■ What the task requires ■
In the listing below, find the line holding "UDP + G00162" and the line holding "44300. MNXR195366_c". Write out those two lines and all lines between, exactly, and nothing more.

■ Exercise data ■
==================================================

44272. MNXR174143_c
   UDP + N-ACETYL-ETCETERA-LIPOPOLYSACCHARIDE <-> UDP-N-acetyl-alpha-D-glucosamine + Lipopolysaccharides  (cytosol)

44273. MNXR176196_c
   UDP + Protein-N-acetyl-D-glucosamin-L-serine <-> UDP-N-acetyl-alpha-D-glucosamine + Protein-L-serines  (cytosol)

44274. MNXR176197_c
   UDP + Protein-N-acetyl-D-glucosamine-L-thr <-> UDP-N-acetyl-alpha-D-glucosamine + L-threonine residue  (cytosol)

44275. MNXR177023_c
   UDP + ACETYL-GLUCOSAMINYL-ETCETERA-MANNOSYL-R <-> UDP-N-acetyl-alpha-D-glucosamine + MANNOSYL-ETCETERA-MANNOSYL-R  (cytosol)

44276. MNXR177024_c
   UDP + TRI-N-ACETYL-BETA-D-GLUCOSAMINYL <-> UDP-N-acetyl-alpha-D-glucosamine + DI-N-ACETYL-BETA-D-GLUCOSAMINYL  (cytosol)

44277. MNXR177025_c
   UDP + GLUCOSAMINYL-14-ETCETERA-MANNOSYL-R <-> UDP-N-acetyl-alpha-D-glucosamine + GLUCOSAMINYL-ETCETERA-MANNOSYL-R  (cytosol)

44278. MNXR177702_c
   UDP + CPD0-1192 <-> UDP-N-acetyl-alpha-D-glucosamine  (cytosol)

44279. MNXR179718_c
   UDP + G00143 <-> UDP-N-acetyl-alpha-D-glucosamine + Phosphatidylinositol  (cytosol)

44280. MNXR179727_c
   UDP + G00013 <-> UDP-N-acetyl-alpha-D-glucosamine + G00012  (cytosol)

44281. MNXR179823_c
   UDP + (GlcNAc)1(Ino-P)1 <-> UDP-N-acetyl-alpha-D-glucosamine + Phosphatidylinositol  (cytosol)

44282. MNXR179829_c
   UDP + beta-D-Galactopyranosyl-(1->4)-beta-D-galactopyranosyl-(1->4)-D-galactose <-> N-Acetyl-D-glucosaminyldiphosphodolichol + UDP-N-acetyl-alpha-D-glucosamine  (cytosol)

44283. MNXR180017_c
   UDP + G00002 <-> N-Acetyl-D-glucosaminyldiphosphodolichol + UDP-N-acetyl-alpha-D-glucosamine  (cytosol)

44284. MNXR183034_c
   N,N'-Chitobiosyldiphosphodolichol + UDP <-> N-Acetyl-D-glucosaminyldiphosphodolichol + UDP-N-acetyl-alpha-D-glucosamine  (cytosol)

44285. MNXR179835_c
   UDP + (GlcNAc)3(Man)5(Asn)1 <-> UDP-N-acetyl-alpha-D-glucosamine + (GlcNAc)2(Man)5(Asn)1  (cytosol)

44286. MNXR179841_c
   UDP + (GlcNAc)1(MurNAc)1(D-Ala-D-Ala-A2pm-gamma-D-Glu-Ala)1(PP-Und)1 <-> UDP-N-acetyl-alpha-D-glucosamine + (MurNAc)1(D-Ala-D-Ala-A2pm-gamma-D-Glu-Ala)1(PP-Und)1  (cytosol)

44287. MNXR180153_c
   UTP + N-acetyl-glucosamine-1-phosphate <-> diphosphate + UDP-N-acetyl-alpha-D-glucosamine  (cytosol)

44288. MNXR180632_c
   UDP + G00162 <-> UDP-N-acetyl-alpha-D-glucosamine + G00157  (cytosol)

44289. MNXR180633_c
   UDP + G00164 <-> UDP-N-acetyl-alpha-D-glucosamine + G00163  (cytosol)

44290. MNXR180896_c
   UDP-N-acetyl-alpha-D-glucosamine + Dolichyl phosphate <-> UMP + PP-Dol(-a1)GlcNAc  (cytosol)

44291. MNXR169915_c
   alpha-D-ribose 5-phosphate + uracil <-> 2 H(+) + UMP + H2O  (cytosol)

44292. MNXR170035_c
   UMP + 2,3-diacyl-alpha-D-glucosaminyl 1-phosphate <-> UDP-2,3-diacyl-alpha-D-glucosamine + H2O  (cytosol)

44293. MNXR172186_c
   Uridine bisphosphate + H2O <-> UMP + phosphate  (cytosol)

44294. MNXR178528_c
   UMP + PROTEIN-PII2 <-> URIDYLYL-PII2  (cytosol)

44295. MNXR178527_c
   UTP + PROTEIN-PII2 <-> diphosphate + URIDYLYL-PII2  (cytosol)

44296. MNXR179107_c
   UMP + [Protein-PII] <-> URIDYLYL-PII  (cytosol)

44297. MNXR179134_c
   UMP + 2,3-Bis(3-hydroxytetradecanoyl)-beta-D-glucosaminyl 1-phosphate <-> UDP-2-N,3-O-bis[(3R)-3-hydroxytetradecanoyl]-alpha-D-glucosamine + H2O  (cytosol)

44298. MNXR179123_c
   UDP + lipid A disaccharide (E. coli) <-> UDP-2-N,3-O-bis[(3R)-3-hydroxytetradecanoyl]-alpha-D-glucosamine + 2,3-Bis(3-hydroxytetradecanoyl)-beta-D-glucosaminyl 1-phosphate  (cytosol)

44299. MNXR179374_c
   UMP + 2-N,3-O-bis[(3R)-3-hydroxytetradecanoyl]-alpha-D-glucosaminyl 1-phosphate <-> UDP-2-N,3-O-bis[(3R)-3-hydroxytetradecanoyl]-alpha-D-glucosamine  (cytosol)

44300. MNXR195366_c
   UDP-3-O-[(3R)-3-hydroxytetradecanoyl]-alpha-D-glucosamine + (3R)-3-Hydroxytetradecanoyl-[acyl-carrier protein] <-> UDP-2-N,3-O-bis[(3R)-3-hydroxytetradecanoyl]-alpha-D-glucosamine + sulfaniumyl group  (cytosol)

44301. MNXR173025_c
   malonyl-CoA + sulfaniumyl group <-> CoA + Malonyl-[acyl-carrier protein]  (cytosol)

44302. MNXR195257_c
   (2-Aminobenzoyl)acetyl-[acyl-carrier protein] + CO2 + CoA <-> anthraniloyl-CoA + Malonyl-[acyl-carrier protein]  (cytosol)

44303. MNXR163383_c
   L-cysteinyl group + anthraniloyl-CoA <-> CoA + S-Anthraniloyl-L-cysteinyl-protein  (cytosol)

44304. MNXR169511_c
   L-cysteinyl-[PqsD protein] + anthraniloyl-CoA <-> S-anthraniloyl-L-cysteinyl-[PqsD protein] + CoA  (cytosol)

44305. MNXR167482_c
   L-cysteinyl-[PqsD protein] + CO2 + (2-aminobenzoyl)acetyl-CoA <-> S-anthraniloyl-L-cysteinyl-[PqsD protein] + malonyl-CoA  (cytosol)

44306. MNXR160836_c
   Hexadecanoyl-MAS + malonyl-CoA + 7 (S)-methylmalonyl-CoA + 15 NADPH <-> Hydroxyphthioceranoyl-CoA + Mycocerosic acid synthase + 8 CO2 + 15 NADP(+) + 7 CoA + 7 H2O  (cytosol)

44307. MNXR160225_c
   Hydroxyphthioceranoyl-CoA + SL659 <-> SL1278 (SL-1 precursor) + CoA  (cytosol)

44308. MNXR159544_c
   Hexadecanoyl-MAS + CoA <-> Mycocerosic acid synthase + hexadecanoyl-CoA  (cytosol)

44309. MNXR159434_c
   Phosphatidylethanolamine(18:0/16:0) + CoA <-> hexadecanoyl-CoA + 1-octadecanoyl-sn-glycero-3-phosphoethanolamine  (cytosol)

44310. MNXR160226_c
   SL659 + CoA <-> hexadecanoyl-CoA + 2-O-sulfo-alpha,alpha-trehalose  (cytosol)

44311. MNXR163688_c
   (9Z)-hexadecenoyl-CoA + 2 Ferricytochrome b5 + 2 H2O <-> hexadecanoyl-CoA + 2 Ferrocytochrome b5 + O2  (cytosol)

==================================================

■ Task response ■
   UDP + G00162 <-> UDP-N-acetyl-alpha-D-glucosamine + G00157  (cytosol)

44289. MNXR180633_c
   UDP + G00164 <-> UDP-N-acetyl-alpha-D-glucosamine + G00163  (cytosol)

44290. MNXR180896_c
   UDP-N-acetyl-alpha-D-glucosamine + Dolichyl phosphate <-> UMP + PP-Dol(-a1)GlcNAc  (cytosol)

44291. MNXR169915_c
   alpha-D-ribose 5-phosphate + uracil <-> 2 H(+) + UMP + H2O  (cytosol)

44292. MNXR170035_c
   UMP + 2,3-diacyl-alpha-D-glucosaminyl 1-phosphate <-> UDP-2,3-diacyl-alpha-D-glucosamine + H2O  (cytosol)

44293. MNXR172186_c
   Uridine bisphosphate + H2O <-> UMP + phosphate  (cytosol)

44294. MNXR178528_c
   UMP + PROTEIN-PII2 <-> URIDYLYL-PII2  (cytosol)

44295. MNXR178527_c
   UTP + PROTEIN-PII2 <-> diphosphate + URIDYLYL-PII2  (cytosol)

44296. MNXR179107_c
   UMP + [Protein-PII] <-> URIDYLYL-PII  (cytosol)

44297. MNXR179134_c
   UMP + 2,3-Bis(3-hydroxytetradecanoyl)-beta-D-glucosaminyl 1-phosphate <-> UDP-2-N,3-O-bis[(3R)-3-hydroxytetradecanoyl]-alpha-D-glucosamine + H2O  (cytosol)

44298. MNXR179123_c
   UDP + lipid A disaccharide (E. coli) <-> UDP-2-N,3-O-bis[(3R)-3-hydroxytetradecanoyl]-alpha-D-glucosamine + 2,3-Bis(3-hydroxytetradecanoyl)-beta-D-glucosaminyl 1-phosphate  (cytosol)

44299. MNXR179374_c
   UMP + 2-N,3-O-bis[(3R)-3-hydroxytetradecanoyl]-alpha-D-glucosaminyl 1-phosphate <-> UDP-2-N,3-O-bis[(3R)-3-hydroxytetradecanoyl]-alpha-D-glucosamine  (cytosol)

44300. MNXR195366_c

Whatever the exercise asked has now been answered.